In your use case, with twice as many analog inputs, if you wanted to continue to use Teensy 4 for that task, you would either use above code and lower scan rate to 500-700 per second (which I believe would be perfectly fine), or dig into iMXRT 1060 Manual
https://www.pjrc.com/teensy/IMXRT1060RM_rev3_annotations.pdf and figure out how to talk directly to hardware to make the most out of it .
On paper Teensy 4 processor can reach 1M sps (1μs) conversion time with effective number of bits = 10.
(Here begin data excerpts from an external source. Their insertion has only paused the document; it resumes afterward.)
One subsystem of EMBL GEMs Sunxiuqinia elliptica CGMCC 1 9156, a genome-scale metabolic model of Sunxiuqinia elliptica CGMCC 1 9156: 18 reactions and 18 genes.
The model file names no subsystems; reactions are grouped by the subsystem or pathway that their identifiers have in BiGG, VMH, KEGG or MetaCyc.

1. Homoserine O trans acetylase, EC 2.3.1.31
   Acetyl-CoA + L-Homoserine <-> CoA + O Acetyl L homoserine  (cytosol)
   Genes: WP_093920491.1 or WP_093920492.1

2. O acetylhomoserine  thiol  lyase, EC 2.5.1.49
   Hydrogen sulfide + O Acetyl L homoserine -> Acetate + H+ + L-Homocysteine  (cytosol)
   Genes: WP_093920491.1 or WP_093920552.1

3. Adenosylhomocysteinase, EC 3.3.1.1
   S-Adenosyl-L-homocysteine + H2O <-> Adenosine + L-Homocysteine  (cytosol)
   Genes: WP_093918917.1

4. Homocysteine S-methyltransferase, EC 2.1.1.10
   S-Adenosyl-L-methionine + L-Homocysteine -> S-Adenosyl-L-homocysteine + H+ + L-Methionine  (cytosol)
   Genes: WP_093920430.1

5. S-adenosylhomocysteine nucleosidase, EC 3.2.2.9
   S-Adenosyl-L-homocysteine + H2O -> Adenine + S-Ribosyl-L-homocysteine  (cytosol)
   Genes: WP_093918150.1

6. Methionine adenosyltransferase, EC 2.5.1.6
   ATP + H2O + L-Methionine -> S-Adenosyl-L-methionine + Phosphate + Diphosphate  (cytosol)
   Genes: WP_093918048.1

7. Methionine g lyase, EC 4.4.1.11
   H2O + L-Methionine -> 2-Oxobutanoate + Ammonium + Methanethiol  (cytosol)
   Genes: WP_093920096.1

8. Methionine oxidation (spontaneous)
   Hydrogen peroxide + L-Methionine -> H2O + L-Methionine Sulfoxide  (cytosol)
   Genes: spontaneous

9. L-methionine-S-oxide reductase, EC 1.8.4.14
   L-Methionine Sulfoxide + Reduced thioredoxin -> H2O + L-Methionine + Oxidized thioredoxin  (cytosol)
   Genes: WP_093918990.1 or WP_093920696.1 or (WP_093918312.1 and WP_093920696.1) or (WP_093920696.1 and WP_093921193.1)

10. Methionine oxidation 2 (spontaneous)
   Hydrogen peroxide + L-Methionine -> H2O + L-methionine-R-sulfoxide  (cytosol)
   Genes: spontaneous

11. L-methionine-R-sulfoxide reductase, EC 1.8.4.14
   L-methionine-R-sulfoxide + Reduced thioredoxin -> H2O + L-Methionine + Oxidized thioredoxin  (cytosol)
   Genes: WP_093918990.1 or WP_093920601.1 or (WP_093918312.1 and WP_093920601.1) or (WP_093919213.1 and WP_093920601.1) or (WP_093920601.1 and WP_093920715.1) or (WP_093920601.1 and WP_093921193.1)

12. Methionine synthase, EC 2.1.1.13
   5-Methyltetrahydrofolate + L-Homocysteine -> H+ + L-Methionine + 5,6,7,8-Tetrahydrofolate  (cytosol)
   Genes: WP_093918122.1 or WP_093920881.1

13. METS, EC 2.1.1.13
   5-Methyltetrahydrofolate + L-Homocysteine -> L-Methionine + 5,6,7,8-Tetrahydrofolate  (cytosol)
   Genes: WP_093918122.1

14. Homoserine O-succinyltransferase, EC 2.3.1.46
   L-Homoserine + Succinyl-CoA -> CoA + O-Succinyl-L-homoserine  (cytosol)
   Genes: WP_093920492.1

15. O-succinylhomoserine lyase (L-cysteine), EC 2.5.1.48
   L-Cysteine + O-Succinyl-L-homoserine -> L-Cystathionine + H+ + Succinate  (cytosol)
   Genes: WP_093920491.1

16. Cystathionine g lyase, EC 4.4.1.1
   L-Cystathionine + H2O -> 2-Oxobutanoate + L-Cysteine + Ammonium  (cytosol)
   Genes: WP_093920096.1

17. Cystathionine b-lyase, EC 4.4.1.8
   L-Cystathionine + H2O -> L-Homocysteine + Ammonium + Pyruvate  (cytosol)
   Genes: WP_093918550.1

18. O-succinylhomoserine lyase (H2S), EC 2.5.1.48
   Hydrogen sulfide + O-Succinyl-L-homoserine -> H+ + L-Homocysteine + Succinate  (cytosol)
   Genes: WP_093920491.1

Genes: WP_093918917.1, WP_093918150.1, WP_093920491.1, WP_093920552.1, WP_093920096.1, WP_093918550.1, WP_093920430.1, WP_093920492.1, WP_093918048.1, WP_093918122.1, WP_093920881.1, WP_093918990.1, WP_093920696.1, WP_093918312.1, WP_093921193.1, WP_093920601.1, WP_093919213.1, WP_093920715.1

Subsystem: Methionine Metabolism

If you wanted to go hardware route (that frees your CPU to do other work) on Teensy 4 (as opposed to software-driven data acqustition), you would need to program timer (PIT), then use ADC_ETC (ADC external trigger control) to switch channels and do the AD conversion and use eDMA controller to transfer AD data to RAM. Unfortunately Arduino library won't do that for you and you need to talk to hardware directly. I did not choose that route because doing the same on BluePill was just cheaper with slightly less noise, as Teensy is high-frequency part and AD converters don't like HF around them.